**Work order:** Of the lines listed below, return exactly those that run from the line containing "Source: miEAA, miRPathDB Reactome mature" through the line containing "Set type: genes associated with a disease", both included.

(Records excerpted from a collection)
--- --- ---

Organism: Homo sapiens
Source: miEAA, miRPathDB Reactome mature

microRNAs (2):
- hsa-miR-204-5p
- hsa-miR-224-5p

microRNA set: Dissolution of Fibrin Clot
Gene list: Dermatomyositis
Species: Homo sapiens
Database: Enrichr library Rare Diseases GeneRIF Gene Lists
Set type: genes associated with a disease
Resource: https://www.ncbi.nlm.nih.gov/gene/about-generif

Genes (209):
ABCC8 ACE ACTA1 ACTN3 ADAM17 ADIPOQ AGER ALOX5 ANG ANGPT1 ANGPTL2 ANKRD55 AOC3 ATP5IF1 BLK C1D C4A CCL11 CCL17 CCL19 CCL2 CCL21 CCL23 CCN1 CCN2
CCR4 CCR5 CCR7 CD163 CD274 CD28 CD44 CD59 CD83 CHD3 CHI3L1 CKLF CTSG CX3CL1 CXCL10 CXCL11 CXCL16 CXCL8 CXCL9 CXCR3 CXCR4 CXCR5 DEPTOR DMP1 DNASE1L3
ESR1 EXOSC10 FABP3 FAM167A FAS FCGR3A FLT3LG FOXP3 FSTL1 GARS1 GLIS3 GRN GZMB HARS1 HFE HGF HLA-A HLA-B HLA-C HLA-DPB1 HLA-DQA1 HLA-DQB1 HLA-DRB1 HLA-F HLA-G
HMGB1 HMOX1 HSP90AA1 HSPA4 HSPA5 HSPD1 ICAM1 IFIH1 IFNA1 IFNB1 IFNG IFNW1 IGHG1 IGHG2 IGKC IL10 IL12A IL15 IL17A IL1A IL1B IL1RAPL2 IL22 IL23A IL27
IL2RA IL33 IL33R IL4 IL6 IL9 INSR IRF5 ISG15 ITGA4 ITGB2 KIR3DL2 KLRB1 LGALS3 LILRB1 MAPK1 MAPK14 MAPK3 MBL2 MET MIF MIR10A MIR126 MIR146A MIR19A
MIR200C MIR206 MIR21 MIR29A MMP2 MMP7 MMP9 MORC3 MPO MSH2 MTOR MUC1 MX1 NFKB1 NFKBIA NFKBIL1 NGFR NLRP3 NT5C1A OPTN PADI4 PKM PLAAT4 PLCL1 PMS1
PRL PTGS1 PTGS2 PTPN22 PUF60 RELA RIGI RPLP0 RTN4 S100A4 S100A8 S100A9 SAE1 SFTPD SNRNP70 SNRPD3 SPP1 SQSTM1 SRP72 STAT4 STING1 SYNM TARDBP TARS1 TGM2
TLR2 TLR3 TLR4 TLR7 TLR9 TNC TNF TNFAIP3 TNFRSF11B TNFRSF12A TNFRSF1A TNFRSF4 TNFSF11 TNFSF12 TNFSF13B TNFSF14 TNFSF4 TNNI3 TNNT2 TP53 TPI1 TRAF6 TRIM21 TRIM28 TRIM33
TYK2 UBA2 UBD USP18 UTRN VCAM1 VDR VEGFA XCL1
TOR3A, TOR4A, TOX, TOX2, TP53, TP53BP1, TP53BP2, TP53I3, TP53INP2, TP53RK, TPCN1, TPCN2, TPD52, TPD52L1, TPD52L2, TPGS1, TPGS2, TPH2, TPI1, TPK1, TPM1, TPM2, TPM3, TPM4, TPMT,
TPO, TPP1, TPP2, TPPP3, TPR, TPRA1, TPRG1, TPRG1L, TPRKB, TPRN, TPSG1, TPST1, TPT1, TPX2, TRA2A, TRA2B, TRABD, TRABD2A, TRABD2B, TRADD, TRAF1, TRAF2, TRAF3, TRAF3IP2, TRAF4,
TRAF5, TRAF6, TRAF7, TRAFD1, TRAIP, TRAJ22, TRAJ23, TRAJ5, TRAJ6, TRAJ7, TRAJ9, TRAK1, TRAK2, TRAM1, TRAM2, TRAP1, TRAPPC1, TRAPPC10, TRAPPC11, TRAPPC12, TRAPPC13, TRAPPC14, TRAPPC2, TRAPPC2B, TRAPPC3,
TRAPPC4, TRAPPC5, TRAPPC6A, TRAPPC6B, TRAPPC8, TRBV13, TRBV14, TRBV27, TRDMT1, TREML2, TREML4, TRERF1, TREX1, TREX2, TRGV1, TRGV8, TRIAP1, TRIB1, TRIB2, TRIB3, TRIM11, TRIM14, TRIM16, TRIM16L, TRIM2,
TRIM21, TRIM24, TRIM25, TRIM26, TRIM27, TRIM28, TRIM29, TRIM3, TRIM32, TRIM33, TRIM34, TRIM35, TRIM37, TRIM38, TRIM39, TRIM4, TRIM41, TRIM44, TRIM46, TRIM47, TRIM52, TRIM56, TRIM58, TRIM6-TRIM34, TRIM62,
TRIM65, TRIM66, TRIM67, TRIM68, TRIM69, TRIM7, TRIM71, TRIM8, TRIO, TRIP10, TRIP11, TRIP12, TRIP13, TRIP4, TRIP6, TRIR, TRIT1, TRMO, TRMT1, TRMT10A, TRMT10C, TRMT11, TRMT112, TRMT13, TRMT1L,
TRMT2A, TRMT2B, TRMT44, TRMT5, TRMT6, TRMT61A, TRMT61B, TRMT9B, TRMU, TRNAU1AP, TRNT1, TROAP, TRPA1, TRPC1, TRPC4AP, TRPM2, TRPM3, TRPM4, TRPM7, TRPT1, TRPV2, TRPV3, TRUB1, TRUB2, TSC1,
TSC2, TSC22D1, TSC22D2, TSC22D3, TSC22D4, TSEN15, TSEN2, TSEN34, TSEN54, TSFM, TSG101, TSGA10, TSHR, TSHZ1, TSKU, TSLIG1, TSLIG2, TSLIG3A, TSLIG3B, TSLIG3C, TSN, TSNARE1, TSNAX, TSNAX-DISC1, TSNAXIP1,
TSPAN1, TSPAN10, TSPAN13, TSPAN14, TSPAN16, TSPAN17, TSPAN18, TSPAN3, TSPAN31, TSPAN32, TSPAN4, TSPAN7, TSPAN8, TSPAN9, TSPO2, TSPOAP1, TSPYL1, TSPYL2, TSPYL4, TSPYL6, TSR1, TSR2, TSR3, TSSC4, TSSK3,
TSSK6, TST, TSTD1, TSTD2, TSTD3P, TTBK2, TTC1, TTC13, TTC14, TTC16, TTC17, TTC19, TTC21A, TTC21B, TTC22, TTC23, TTC23L, TTC27, TTC3, TTC31, TTC32, TTC33, TTC34, TTC39A, TTC39C,
TTC4, TTC5, TTC6, TTC7A, TTC8, TTC9B, TTC9C, TTF1, TTF2, TTI1, TTI2, TTK, TTL, TTLL1, TTLL12, TTLL13, TTLL4, TTLL6, TTLL7, TTPAL, TTYH2, TUBA1B, TUBA1C, TUBA4A, TUBA4B,
TUBAL3, TUBB, TUBB1, TUBB2A, TUBB3, TUBB4A, TUBB4B, TUBB6, TUBD1, TUBE1, TUBG1, TUBG2, TUBGCP2, TUBGCP3, TUBGCP5, TUBGCP6, TUFM, TUFT1, TULP2, TULP3, TULP4, TUSC2, TUSC3, TUT1, TUT4,
TUT7, TVP23B, TWF1, TWF2, TWNK, TWSG1, TXLNA, TXLNB, TXLNG, TXN, TXN2, TXNDC11, TXNDC12, TXNDC15, TXNDC16, TXNDC17, TXNDC2, TXNDC5, TXNIP, TXNL1, TXNL4A, TXNRD1, TXNRD2, TYK2, TYMS,
TYRO3, TYROBP, TYRP1, TYW1, TYW1B, TYW2, TYW3, TYW5, TZMP1, U2AF1L4, U2AF2, UAP1, UBA1, UBA2, UBA3, UBA5, UBA52, UBA6, UBAC1, UBAC2, UBALD1, UBALD2, UBAP1, UBAP2, UBAP2L,
UBASH3A, UBASH3B, UBB, UBC, UBE2A, UBE2B, UBE2C, UBE2D1, UBE2D2, UBE2D3, UBE2D4, UBE2E1, UBE2E3, UBE2F, UBE2F-SCLY, UBE2G1, UBE2G2, UBE2H, UBE2I, UBE2J1, UBE2J2, UBE2K, UBE2L6, UBE2M, UBE2N,
UBE2O, UBE2Q1, UBE2Q2, UBE2R2, UBE2S, UBE2T, UBE2V1, UBE2V2, UBE2W, UBE2Z, UBE3A, UBE3B, UBE3C, UBE3D, UBE4A, UBE4B, UBFD1, UBIAD1, UBL3, UBL4A, UBL5, UBL7, UBLCP1, UBN1, UBN2,
UBP1, UBQLN1, UBQLN2, UBQLN4, UBR1, UBR2, UBR3, UBR4, UBR5, UBR7, UBTD1, UBXN1, UBXN10, UBXN11, UBXN2A, UBXN4, UBXN6, UBXN7, UBXN8, UCHL1, UCHL3, UCHL5, UCK1, UCK2, UCKL1,
UCN2, UCP2, UCP3, UEVLD, UFC1, UFD1, UFL1, UFM1, UFSP1, UFSP2, UGCG, UGDH, UGGT1, UGGT2, UGP2, UGT1A5, UGT1A6, UGT2B10, UGT2B7, UGT8, UHRF2, UIMC1, ULBP1, ULBP2, ULK1,
ULK3, ULK4, UMAD1, UMPS, UNC13A, UNC13B, UNC13D, UNC45A, UNC50, UNC5B, UNC5CL, UNC79, UNC93B1, UNG, UNK, UNKL, UPF1, UPF2, UPF3A, UPF3B, UPK2, UPK3A, UPP1, UPP2, UQCC1,
UQCC2, UQCC3, UQCC4, UQCC5, UQCC6, UQCR10, UQCR11, UQCRB, UQCRC1, UQCRC2, UQCRH, UQCRQ, URB1, URB2, URGCP, URGCP-MRPS24, URM1, UROD, UROS, USE1, USF1, USF2, USF3, USH1C, USH1G,
USHBP1, USO1, USP1, USP10, USP11, USP12, USP14, USP15, USP16, USP18, USP19, USP2, USP20, USP21, USP22, USP24, USP25, USP28, USP3, USP30, USP31, USP32, USP33, USP34, USP35,
USP36, USP37, USP38, USP39, USP4, USP40, USP42, USP44, USP45, USP46, USP47, USP48, USP49, USP5, USP53, USP54, USP6NL, USP7, USP8, USP9X, USPL1, UTP11, UTP14A, UTP15, UTP18,
UTP23, UTP25, UTP3, UTP4, UTP6, UVRAG, UVSSA, UXS1, UXT, VAC14, VAMP1, VAMP2, VAMP3, VAMP4, VAMP5, VAMP7, VAMP8, VANGL1, VANGL2, VAPA, VAPB, VARS1, VARS2, VASH2, VASN,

--- --- ---

**Answer box:**
Source: miEAA, miRPathDB Reactome mature

microRNAs (2):
- hsa-miR-204-5p
- hsa-miR-224-5p

microRNA set: Dissolution of Fibrin Clot
Gene list: Dermatomyositis
Species: Homo sapiens
Database: Enrichr library Rare Diseases GeneRIF Gene Lists
Set type: genes associated with a disease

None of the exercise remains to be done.